How occupants behave and interact with their homes: the impact on energy use, comfort, control and satisfaction (NF35)
Through incentives such as the Feed-in Tariff and the Green Deal, consumers are becoming increasingly aware of the benefits of new homes arising from energy efficiency. However, realising the benefits is as reliant on human interaction and behaviour as it is on the theoretical performance of the individual technologies.
This publication reviews current and previous research carried out with users of low and zero carbon homes. It summarises how the energy use of homes is significantly affected by the actions of their owners, considers the perceptions of homeowners to micro renewable technologies, and assesses the relationship between occupant behaviour and energy efficiency.
Summary of content
The NHBC Foundation believes that there is a pressing need for more information on how end users interact with new homes and what impact this has on energy use and occupant comfort and satisfaction. This review was therefore commissioned to examine a broad spectrum of research areas including: research on controls and user interfaces, domestic user guides and product manuals, occupant behaviour and behaviour change, occupant feedback on low energy homes and consumer perceptions of microrenewable technologies.
The review examines current and previous research and aims to identify any gaps in knowledge and specifically where further work is needed. It details the findings from a comprehensive literature review and contributions from BRE social science experts.
The findings of the research indicate that further research will be required to examine:
- Occupant behaviour: How occupants use their homes and energy-dependent systems. How best to change occupant behaviour. How new homes and technologies can be designed to encourage behaviours and habits that reduce energy use
- Feedback to occupants: Looking at what information should be provided through smart meters, and other feedback devices, and in what format this information should be provided
- Designing controls and interfaces: How to design intuitive, simple controls and user interfaces. Examine what impact automated controls have on domestic energy use and what occupants think of them.
- Educating and informing occupants: How best to inform users how to make the most efficient use of their homes and the systems in them, not just how to operate them.

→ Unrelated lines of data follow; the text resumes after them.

HMR_0500 | (13Z)-octadecenoyl-CoA + sn-glycerol-3-phosphate -> 1-acylglycerol-3P-13-octade + CoA | cytosol | 2.3.1.15 | GPAM or GPAT3 or GPAT4 | 12573444, 17170135, 17389595
HMR_0501 | cis-vaccenoyl-CoA + sn-glycerol-3-phosphate -> 1-acylglycerol-3P-cis-vac + CoA | cytosol | 2.3.1.15 | GPAM or GPAT3 or GPAT4 | 12573444, 17170135, 17389595
HMR_0502 | oleoyl-CoA + sn-glycerol-3-phosphate -> 1-acylglycerol-3P-ol + CoA | cytosol | 2.3.1.15 | GPAM or GPAT3 or GPAT4 | 12573444, 17170135, 17389595
HMR_0503 | (9E)-octadecenoyl-CoA + sn-glycerol-3-phosphate -> 1-acylglycerol-3P-9-octade + CoA | cytosol | 2.3.1.15 | GPAM or GPAT3 or GPAT4 | 12573444, 17170135, 17389595
HMR_0504 | (7Z)-octadecenoyl-CoA + sn-glycerol-3-phosphate -> 1-acylglycerol-3P-7-octade + CoA | cytosol | 2.3.1.15 | GPAM or GPAT3 or GPAT4 | 12573444, 17170135, 17389595
HMR_0505 | (6Z,9Z)-octadecadienoyl-CoA + sn-glycerol-3-phosphate -> 1-acylglycerol-3P-6,9-octa + CoA | cytosol | 2.3.1.15 | GPAM or GPAT3 or GPAT4 | 12573444, 17170135, 17389595
HMR_0506 | nonadecanoyl-CoA + sn-glycerol-3-phosphate -> 1-acylglycerol-3P-nanode + CoA | cytosol | 2.3.1.15 | GPAM or GPAT3 or GPAT4 | -
HMR_0507 | eicosanoyl-CoA + sn-glycerol-3-phosphate -> 1-acylglycerol-3P-eico + CoA | cytosol | 2.3.1.15 | GPAM or GPAT3 or GPAT4 | 12573444, 17170135, 17389595
HMR_0508 | (13Z)-eicosenoyl-CoA + sn-glycerol-3-phosphate -> 1-acylglycerol-3P-13-eicose + CoA | cytosol | 2.3.1.15 | GPAM or GPAT3 or GPAT4 | 12573444, 17170135, 17389595
HMR_0509 | (11Z)-eicosenoyl-CoA + sn-glycerol-3-phosphate -> 1-acylglycerol-3P-11-eico + CoA | cytosol | 2.3.1.15 | GPAM or GPAT3 or GPAT4 | 12573444, 17170135, 17389595
HMR_0510 | 9-eicosenoyl-CoA + sn-glycerol-3-phosphate -> 1-acylglycerol-3P-9-eicose + CoA | cytosol | 2.3.1.15 | GPAM or GPAT3 or GPAT4 | 12573444, 17170135, 17389595
HMR_0511 | (8Z,11Z)-eicosadienoyl-CoA + sn-glycerol-3-phosphate -> 1-acylglycerol-3P-8,11-eico + CoA | cytosol | 2.3.1.15 | GPAM or GPAT3 or GPAT4 | 12573444, 17170135, 17389595
HMR_0512 | (5Z,8Z,11Z)-eicosatrienoyl-CoA + sn-glycerol-3-phosphate -> 1-acylglycerol-3P-5,8,11-eico + CoA | cytosol | 2.3.1.15 | GPAM or GPAT3 or GPAT4 | 12573444, 17170135, 17389595
HMR_0513 | heneicosanoyl-CoA + sn-glycerol-3-phosphate -> 1-acylglycerol-3P-heneico + CoA | cytosol | 2.3.1.15 | GPAM or GPAT3 or GPAT4 | -
HMR_0514 | docosanoyl-CoA + sn-glycerol-3-phosphate -> 1-acylglycerol-3P-docosa + CoA | cytosol | 2.3.1.15 | GPAM or GPAT3 or GPAT4 | 12573444, 17170135, 17389595
HMR_0515 | (13Z)-docosenoyl-CoA + sn-glycerol-3-phosphate -> 1-acylglycerol-3P-13-docose + CoA | cytosol | 2.3.1.15 | GPAM or GPAT3 or GPAT4 | 12573444, 17170135, 17389595
HMR_0516 | (11Z)-docosenoyl-CoA + sn-glycerol-3-phosphate -> 1-acylglycerol-3P-11-docose + CoA | cytosol | 2.3.1.15 | GPAM or GPAT3 or GPAT4 | 12573444, 17170135, 17389595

Understanding what information should be provided in user guides, at what level of detail and in what format should this information be provided.
- Post-occupancy evaluations: Collecting occupant feedback and monitoring data from the latest low energy homes to better understand how these homes are used and how they perform in practice.
- Micro-renewable technologies: How these technologies actually perform in the ‘real world’. What the future maintenance issues are likely to be. How well occupants understand the systems and how to control them. The impact of occupant behaviour on the performance of the systems and what influence the systems have on how occupants behave.